Black History Month: Experience the immersive noise and weighty beauty of August Wilson Center's Familiar Boundaries. Infinite Possibilities exhibit | Pittsburgh City Paper

Black History Month: Experience the immersive noise and weighty beauty of August Wilson Center's Familiar Boundaries. Infinite Possibilities exhibit

Familiar Boundaries. Infinite Possibilities is on view through March 24.

click to enlarge Black History Month: Experience the immersive noise and weighty beauty of August Wilson Center's Familiar Boundaries. Infinite Possibilities exhibit
Amanda Waltz
Familiar Boundaries. Infinite Possibilities
Part of Pittsburgh City Paper's month-long celebration of Black History Month
Walking into the August Wilson Center’s Familiar Boundaries. Infinite Possibilities exhibit, there’s no denying the powerful, intoxicating sense of demanding to be seen and heard. The first-floor gallery immediately immerses guests in the looped audio of Flying Girls, an installation by architect and artist Peju Alatise that uses the innocent singing, giggling voices and images of female Nigerian children. Upstairs, music booms from Shikeith’s multi-channel video installation. The various paintings, sculptures, and other works invite guests to come closer and experience an array of colors, textures, and materials, to bask in the emotional weight of each piece.

That weight extends to the exhibit’s in-depth exploration of the Black experience here and abroad, historically and in the present day, from the slave trade to the Black Lives Matter movement. The aforementioned Flying Girls — making its U.S. debut after becoming the first-ever work by a Nigerian artist to show at the Venice Biennale — plays on the conventional Western ideas of sculpture to become what curator Kilolo Luckett describes as a “social justice installation,” calling for an end to the human trafficking that affects girls all over the world.
click to enlarge Black History Month: Experience the immersive noise and weighty beauty of August Wilson Center's Familiar Boundaries. Infinite Possibilities exhibit
Amanda Waltz
Flying Girls
Not far from Flying Girls sits Njena Surae Jarvis’s E. Gun Gun, an impressive piece made from various materials, including the casings of 3,000 discharged bullets. The work honors the legacy of the Black Panthers with its use of felt and black leather, textiles familiar to the group’s chosen garb. At the same time, E. Gun Gun recalls West African culture by mimicking a traditional costume worn by the region’s Yoruba people, a concept that will be further driven home when it becomes part of a dance performance on Wed., Feb. 6 at AWC. Topping it all off is the tip of a fire hose similar to those used against Black protesters during the American Civil Rights movement.

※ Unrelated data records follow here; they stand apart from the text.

High expression (1401):
SENP8, UIMC1, MACO1, MAPK14, RXRB, BIRC2, MOB1A, UBE2Q1, ATP5F1D, ANKEF1, RIOX2, GPR61, BEND7, VDAC1, PIM2, RBFOX2, TMEM247, STX11, HNRNPUL2, CCDC148, UTP14A, TAF9, MAF1, ANKRD26, GMIP,
CRK, ATP5IF1, STARD7, PIK3AP1, MICU2, DR1, GORASP1, C8orf34, NPM2, BNIP1, MDFIC, EFNA1, PDE6D, ZBTB40, LLGL2, CBX3, FUCA2, CENPB, EPHA3, APEX1, CPPED1, A1CF, CD40LG, MSTN, PRPF6,
FTSJ3, AKIRIN1, LIMA1, MSC, ODAPH, ASGR1, MMADHC, BARX2, OSGIN2, EIF2AK4, SIGLEC9, MAN1B1, DNASE2B, PODNL1, SRP14, PDE11A, MRPL57, COPZ2, SCN4A, ZNF236, SEC16A, MED24, CENPC, FBXW2, ECD,
CDCA2, ARFIP2, PPP4R3B, MYL6, GMPR2, PRRC2B, DSTYK, FCMR, USP30, C1orf116, SLC4A10, DPM2, SP7, DOHH, DHX36, OSBPL10, CHRD, CEP250, SLC35A1, DARS2, IDH3A, HOOK2, SLC52A2, METRNL, ZC3H12A,
SOX12, SLC6A7, KRI1, TMEM38A, DIS3L2, MRPS33, IFT38, BOP1, AASDH, FBXL6, CPT1C, SPATA2L, PTPN23, IRGC, CASP3, TRPC5, NDEL1, MPV17, SH3BP1, LUZP2, TM9SF3, MDC1, GIMAP4, PRLHR, CLRN3,
NR4A2, SLC17A4, STAMBP, PXMP2, ZMAT2, LETM2, MPG, EPS8L3, ARSA, RBCK1, SIX1, KCNN4, STK40, ECSCR, SLC34A2, XPO7, GSTK1, DSC1, C16orf96, SNAPC1, HHIPL2, RNF10, FEM1A, HM13, MEA1,
LCLAT1, PRDM10, RASEF, FAM124A, RHBDF1, ADGRG2, GTF3C1, SAMD4B, PRKAG2, KPNB1, DNAJB12, ATG12, CALHM4, USP13, CDH2, CENPT, JAG2, PTPRG, SKIC8, KDELR1, TOGARAM2, ANAPC16, MTFP1, KRT82, VPS41,
ATP13A3, TUSC1, YPEL1, PTPN6, PARD3B, VPS26A, PSMD3, KCTD14, CCDC22, CREB3, TGFB3, GABPB2, UBN1, CLDN6, ENTR1, THRA, LHFPL1, AMZ2, GCC2, GRPR, ZBTB34, DNAJA3, HMCES, MSL2, PTRH2,
MAPK7, C6orf141, EPG5, KANSL1L, ARFGAP3, ANAPC7, SLC35D3, TEX38, ETS1, DTNB, TPI1, ERICH3, PRSS22, PCDHB14, TPM3, PTGES3L, CDK5RAP3, ABHD16A, SLC9A4, BCDIN3D, PTX3, DSC3, NOTUM, C11orf58, EPB41L1,
RAB43, B3GALT4, HSPA1L, CSTF3, TBCCD1, ZNF771, TCEAL6, PRKAA2, CNBD2, RARG, IL27, MAP2K4, LARP1, NPPC, NAA15, EFL1, USP7, CCDC73, ZC3H11A, RIOK3, EMC2, PSMA5, GSTM2, NOL11, UBL4B,
GJB2, RARS2, ESS2, POC1A, RPL3L, ZNF652, JAZF1, MCEMP1, KIF15, SLC26A8, TSC22D2, SBDS, NEDD8, USP15, MMRN2, H2AC25, EMC4, OCRL, MYO5A, GOLM2, ZNF449, UBA2, TIMM8B, LACTB, DRP2,
PPP2CA, ATG10, OTUB2, PPP1R15B, MDK, PADI6, CLIP2, TOPORS, DHDH, FSTL3, KLHL42, KIF2B, IFT56, CMBL, ZNF319, DDX51, EZH2, BCL2L11, TRIM56, FAM149B1, EDAR, TMEM170A, TBC1D10B, CCDC39, PODN,
OSBP, HSH2D, WDR18, KRT79, CTDSP2, USP27X, TRPS1, SEC22A, PLPBP, NCKAP1, HOXA7, NEIL3, NYAP1, ZNF648, ALAS1, RCVRN, RRP12, PCK2, SHTN1, INIP, TMEM138, WNT8A, PTDSS2, MYO9B, ZNF697,
ZSWIM8, ARSB, CCT2, RNF25, PSPH, NEURL4, SOX6, ASTL, HACD1, MZB1, SIGLEC10, GON4L, DDX54, SPRY1, FNDC4, FBXO45, ERF, HSD3B7, CEP152, NTMT1, CNRIP1, MAFF, HSD17B10, OGA, GOPC,
ZBTB26, TFDP2, GATB, ARF1, NCOA2, SSBP2, PREP, DDHD2, RNF130, CYBA, CLDN9, RBM10, REXO2, FGD2, CAVIN2, BHLHE23, DCAF7, DZIP1L, ZDHHC21, PDK1, MCRIP2, KIF27, NTF3, TFIP11, BTAF1,
MINDY2, TBC1D19, ARHGEF9, ZNF281, CPE, RTP4, ZFP82, SSTR1, SLC19A2, BCL2L2, ZFP92, DRC4, SLC2A3, SLC6A17, RADX, USP10, ZNF395, STN1, PCLAF, MMP3, ZNF512B, NFKBIZ, MED20, EEIG1, KRT23,
SNX12, DIO3, FSD2, ZBTB7B, MACROD2, YME1L1, PRPF39, PTPRK, SRBD1, LHX2, TERF1, PCDHA12, HTRA4, HTR4, TMEM217, SPPL3, SOCS2, MTA1, CTPS2, RAB4B, ARID4B, ELP6, BMP5, GZF1, DDX42,
SPRYD4, CCN3, DNAH5, HSD3B1, GARIN1B, ABHD6, PTCRA, TAMM41, FKBP6, SLC51B, ARHGEF28, DCN, LIG4, STRA8, PALM2AKAP2, ZDHHC1, SOBP, PRKCE, ENSA, FLVCR1, DOCK3, CORO1A, TRAPPC6B, CCDC191, WAC,
ANKRD46, CYP4A22, CYB561, FBRS, AADAC, BCAT2, LTF, PRSS38, DAP3, HORMAD2, LACC1, PATZ1, ZBTB48, MTR, USH1C, PIGA, CD300LB, MYH11, RAC1, PARP3, FKRP, PDE4A, C12orf42, IL2RG, CCNY,
SUCNR1, NTSR1, CHST9, SLC27A5, ANKS3, PQBP1, ADCY8, PYGO2, AIPL1, FH, HIF1A, AFDN, FBXO22, MRPL44, SNX10, LRFN4, VAMP4, ZBTB10, SLC38A7, IFT22, UNCX, FKBP14, TBX3, CLIC5, CNEP1R1,
UGT1A3, CETN3, BRPF3, CTSA, TAF7L, TBL1X, ENTPD6, CIMAP1D, BID, CAPN15, RNF122, TMEM144, EFNA2, NUB1, UBIAD1, PALS1, RIPOR2, TTLL1, TMC6, NVL, CD40, SSH1, HIC1, COX16, PAX9,
PRKCZ, TWSG1, CKAP2, DCBLD2, PIAS4, TICRR, NOX3, GPR85, VCP, ERP27, SLC25A44, TNNI3, PYGO1, VSIG8, FGR, ZC3H4, FBXL5, SIRT3, ADCY3, PHF10, TPP1, C1orf115, ENTPD7, ADGRB1, BAG5,
CASTOR1, EDF1, NME4, MYH3, ASF1B, ROS1, OTOA, CD44, PBX2, C5, USP1, AP3B1, SCN2A, YLPM1, TNXB, IRX6, IQCC, SPOUT1, TP53I11, MAP3K12, SMAGP, KCNV2, LMX1B, RSF1, MAMSTR,
RSRC1, C1orf74, CDH20, ARF4, TTC5, ACTR1B, ANAPC13, CRACR2B, AGTR1, YJU2, ATP2A2, GSK3B, GARIN5A, ARTN, SPMIP8, BIRC7, SBF1, ITIH1, RGS7BP, IGFBPL1, NAGA, RCOR1, DCT, SLC3A2, TUT1,
FNDC10, TRPM8, PGCKA1, SERPINB4, MYO3B, CNTNAP3, CBY3, MAPK3, CCDC59, NAPA, DMWD, CLHC1, PNLIPRP1, DHRS4, SLC30A1, LYSMD4, NUDT14, ATP10A, SUGCT, RBPJL, ATG16L1, BIN3, APBB1IP, TWF2, SYS1,
TVP23B, ABTB1, TRIM25, UBALD1, CHTF8, TCEAL5, FBXO6, CABIN1, ARL11, FAM135B, MARCHF4, CALML5, MRPL55, GNPNAT1, SMARCE1, SRPX, FETUB, OLFML2B, FGF12, CRACR2A, TWIST2, COX6B2, NAA60, CDKN2B, DHX32,
RBM39, ELK1, MCM5, TICAM2, RRP7A, NFU1, CDC34, LIPN, ZBTB18, C1orf210, SLC10A7, CBR1, TBL1XR1, ECI1, OFD1, MEGF8, G6PC2, HNRNPD, OLFML3, PTPN14, SLC44A3, HINT2, AVPR2, SH3BP4, ADAM7,
XKR7, GATA6, MRPL27, ADRM1, FFAR2, SPSB3, CCDC171, TRARG1, ACVR2A, ADCY6, RPS7, MTCL3, NOC2L, BMAL2, CEP95, ING4, TAFA2, CTF1, PKM, MREG, FDFT1, ZBTB35, RICTOR, SERPINI1, IL4R,
CCDC182, TRRAP, ARNT2, LAMTOR1, FOXG1, COX17, MCU, CD207, LRRC52, MPL, CABCOCO1, ODR4, IFNGR1, ARHGEF5, BKGD, EPHB4, R3HDM4, PGM2, RAB19, S100A9, APOM, MTMR6, NOP56, DOK2, SCNN1A,
GNPTAB, IL13, ATAD1, MRPS31, ARHGDIA, LRRN4, SLC27A3, DDX39B, DTX3, CHMP1A, CLEC11A, EPHA5, TENM4, STRIP1, PTGIS, ANKRD10, RAB27A, MALSU1, ANGPT2, CHCHD6, CLDN18, SSU72, KIF22, NOL10, CLINT1,
SERPINA5, CILK1, TRIM38, GCK, DNAAF6, FNDC3A, IP6K3, SMIM24, ORC4, JAML, TMEM177, BTBD9, ZNF879, KCNC4, L3MBTL1, HERC4, TRAM2, CDH10, TGFBRAP1, ZNF280B, KIFAP3, KIF4A, MLIP, HS6ST1, ST3GAL5,
ENOPH1, DSTN, SPAM1, PRICKLE3, TFDP1, RING1, ALG14, ING2, LINGO2, CD1D, ABCB4, SLC25A32, TRIB2, PER2, VTA1, EIF3H, SPMIP3, ZNF322, NEIL1, GLE1, OGFOD1, FOXB1, MYOG, UCMA, JPT1,
DMC1, AUNIP, SLAMF1, AOC3, FMO4, LARGE1, P3H1, B4GALNT3, PCNX4, CREM, NOAZFP, EIF3G, RAB7A, JMJD4, ATP5MF-PTCD1, TNFRSF12A, SKIC3, HPS4, OTOL1, HSPB6, LRRC18, ZNF239, HEXA, VAMP8, FOXF2,
AZGP1, SERTM1, WWTR1, GPR45, TBX20, DDX60, PLXND1, FAHD1, HAX1, PCNX1, CLSPN, MAN2B1, LILRB3, LANCL1, KCNA7, ENDOV, CENPE, PDGFA, PRNP, MGAM, NEURL1B, ZNF446, SHISAL2B, SH2D1B, PSMD10,
PAK2, ELAVL1, KANSL1, FHIP1B, TMEM121B, RP2, PPAN, SFXN3, FGL1, CHURC1, RNF166, ASB5, ACTC1, PTK7, WWC2, BTLA, VRK1, E2F4, SI, EPC1, AP3M2, TLE6, PCDHGA11, TFPT, INHBE,
AQR, CAMKK1, FAM167B, GP1BA, E2F2, PFKFB4, RNFT2, CAMK2A, TIMP2, ZMYM6, RNF217, ADGRL1, CLN6, MKLN1, GINS3, KCNG1, COMMD10, TOPBP1, CCDC146, DPF2, TIMD4, EIF2B2, FIMP1, ZNF787, C1QTNF9B,
EIF2B1, ARGLU1, EPB42, MANSC4, HAND1, PLPP6, R3HCC1L, XPOT, BIRC6, DNAJC28, SCN11A, WARS1, RASAL1, ITPRID1, REPS2, ADAD2, CHEK1, CCDC137, NLGN2, ACTRT2, FOXN4, PSMD2, PRCP, GPR171, ZNF277,
PIBF1, SLC16A14, CNIH4, GLI3, MTBP, ZNF212, UEVLD, ARID3A, LDB2, PDE4B, FGF6, UCP1, HOXC13, EBAG9, UQCC4, CLTA, HSPA14, ANO9, RCHY1, MTMR1, SLC8A1, ZHX3, GRB7, PCDHGA12, ITGA2B,
MEP1B, DCAF5, SRGAP3, SPRR1A, DRC10, ANKZF1, RAB27B, PPP1R1A, NLN, ZC3H18, TMT1B, DCAF12, SSNA1, SPIN1, CD19, MGST3, CDAN1, COA5, FERD3L, EBNA1BP2, SLC19A3, RBM45, LRRC8B, ZNF593, NCAN,
CBR4, TRIM3, KRABD3, SLC26A2, CAMKMT, FZD3, COL23A1, CAMK2D, HBS1L, FGF2, KIF21B, MARCHF9, MPP2, NANOS2, POLD4, SMG6, RPUSD4, CMSS1, USP20, PRELID3B, PHF23, BACH2, ACER1, TRAF7, DGKK,
SNX5, CABLES1, KHDRBS1, PCDHGB1, SLC35A4, CLCN2, PGM5, TSPAN32, ATP6V0D2, TNRC6C, CCT7, RTL4, WSB2, SLF2, GCKR, CSNK1G3, TRUB2, CPNE6, SPRY4, DCBLD1, ENY2, ARX, SPATA2, TEX264, TNNT3,
GAB3, TMEM154, CFDP1, LRWD1, DRC7, KCNRG, CACTIN, PRKRIP1, PRELID2, FBXL9P, AKAP11, FAM120B, ZNF346, PLBD1, PGM2L1, FANCG, ALG10, GUCA1B, CELF4, WDR74, KCTD6, LIME1, TCERG1, MYBBP1A, CNPY3,
TMEM11, HOXD1, ABRA, ANKRA2, ZNF226, TSPAN13, ZBTB22, ADGRA1, AP3M1, CSRNP1, KLHDC2, LYPD8, C4orf33, GATA4, SCLY, LZTS1, EXD2, ARB2A, WDR13, LAT2, NIBAN1, TTYH3, SPDL1, SLC60A2, NSMCE4A,
GPR174, VASH1, GXYLT1, ZNF282, ARHGAP32, LHPP, ZNF24, TOB1, PXDN, VPS35, PCTP, LSM10, ACP3, ZBTB2, MPDU1, CD4, BBLN, SERPINA7, NAIF1, CELF3, SUGP2, TUBA1B, APOA2, PMM1, CHRNA5,
LY96, CCDC54, SLC44A2, MFGE8, UTP18, ADGRL2, PPOX, ADPGK, FAM227B, CREB3L4, TEDC2, TMEM165, SGIP1, MRPL36, PPP1R9B, EMC7, ZNF316, NFATC4, FOXO4, ADPRM, ACVR1, CARD11, PAPOLG, ALG3, SLC35D2,
BPTF, DGLUCY, HNF4A, LAMC2, IFT172, NDUFB10, HSPBP1, CYP8B1, TMEM37, MANBAL, GNAI1, LPCAT3, QTRT1, CTDP1, PTP4A1, L2HGDH, MRPL37, TIPE3, BLTP3B, CEP55, DAP, SMG5, AK9, LRRC73, HAUS2,
XRCC2, LRRC66, RGS3, PEX11A, XRCC1, EPHA6, FADS3, SLC12A7, ZNF496, BMP3, BNIP3L, SPRED3, PRKAR1A, NGRN, POMK, MAP10, RNF181, UCHL5, ABHD16B, ETFDH, DUSP4, TOP3A, TRMT1, SLC25A16, GLOD4,
SREBF2, SLC22A24, FOXN2, ENTREP2, GRM7, NCAM2, NOS3, RPS6KA4, MRPS23, AUP1, C11orf86, BDH2, RHBDL3, FAM90A1, FILIP1, HOXB9, CBLN4, ZNF717, NDUFA7, PLA2G4B, MRAS, FKBP15, PPP4R2, SLC35G6, METTL6,
MAPRE1, ZC3H12B, PPIB, LDAF1, SPHKAP, BCCIP, GDA, NFKBID, SUSD3, CEBPA, KRT28, MTMR10, PPM1D, CACNA1E, BMP4, ATXN7L2, DHX37, PEA15, SMPD4, ZMPSTE24, PIGW, SLC5A1, ZC3H14, EIF3B, PDZD11,
UBR7, NUDT9, PRKCQ, SP110, TPR, SDF2L1, HMBS, LILRA5, GIPC1, TRIM29, COL7A1, TRIR, SMO, PDAP1, ILF2, PDE6H, RASAL3, YIPF3, LAMB1, CCDC70, CYRIB, REEP6, RABL3, TCF4, RPA2,
CNOT1, PCDHGB4, ATXN1, MAMDC2, PELI1, SYT17, WNT9A, RNF146, OCLN, ZNF519, ORC1, PCSK7, BCL2L10, NEO1, PRADC1, IRF2BP1, CRIM1, CDK8, DPCD, OLR1, MAML3, RAI1, ATP2B4, LPAR4, RBM15B,
PRR3, IL16, GALNT2, STK25, HOXD3, B3GNT4, GRM8, NMI, TMLHE, C1RL, CORO2A, AARSD1, TMTC3, ZNF665, STUB1, HSD3B2, GINS4, CPAP, ENDOU, CCNB3, MORF4L2, CEP170B, DGAT2, SLC13A1, HSD17B13,
GHDC, TEX13A, C1QTNF4, TOX4, ANGPTL7, DBX2, GRM2, CNOT2, MVP, PPM1J, RBM12B, GLIS1, TPX2, ALDH1L2, ERCC1, NKAIN1, WDR48, ARID5A, PUM3, CCN2, CCHCR1, NMUR2, ATG14, CNOT6L, TSPAN10,
PPP1R12A, AP5S1, MINDY4, CEP192, TGFBR2, CEP72, METTL1, PSMD4, PRPF38A, GNAO1, PFKFB2, TECPR2, PDLIM7, CACNG1, CHRNA7, OMG, RAPGEF4, FAAH, BIRC5, IZUMO1R, SETD2, MSH3, ESRP1, ABR, ABCC1,
EXPH5, TAX1BP3, TNFRSF17, WDR12, YBX2, CCL5, RNPS1, LPAR2, ISY1-RAB43, SLIT3, SMURF2, NANS, MUS81, ROBO2, PKIG, SAMD7, SEH1L, CAV2, MON1A, TIA1, MED12, FAM229B, ERLEC1, KCNK10, MYO5C,
MXD4, RGS18, E2F3, CCDC169, MYOD1, ATP13A1, TYW5, PADI3, MED10, DMRT1, UBE2R2, CNGA1, RAP2A, DHX33, PRKCI, TCTN3, SRL, SHCBP1L, TAS2R14, INTU, NUDT3, DDX27, TRPV6, CENPH, ZNF560,
PPM1M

The Café area houses two works looking at the modern immigrant experience: a partly interactive work that invites guests to track their or their ancestors’ migrant journeys on a map, and Marriage Trumps All, created by Lagos-born chef and writer, Tunde Wey. The latter looks at the struggles of international love and dating under the anti-immigration policies of the Trump administration, as demonstrated by Wey displaying a portion of the many government documents required to marry his American wife. As part of the piece, Wey will also host Love In Trump’s America, two dinners (Fri., Feb. 8 and Sat., Feb. 9) meant to facilitate love marriages between immigrants and U.S. citizens.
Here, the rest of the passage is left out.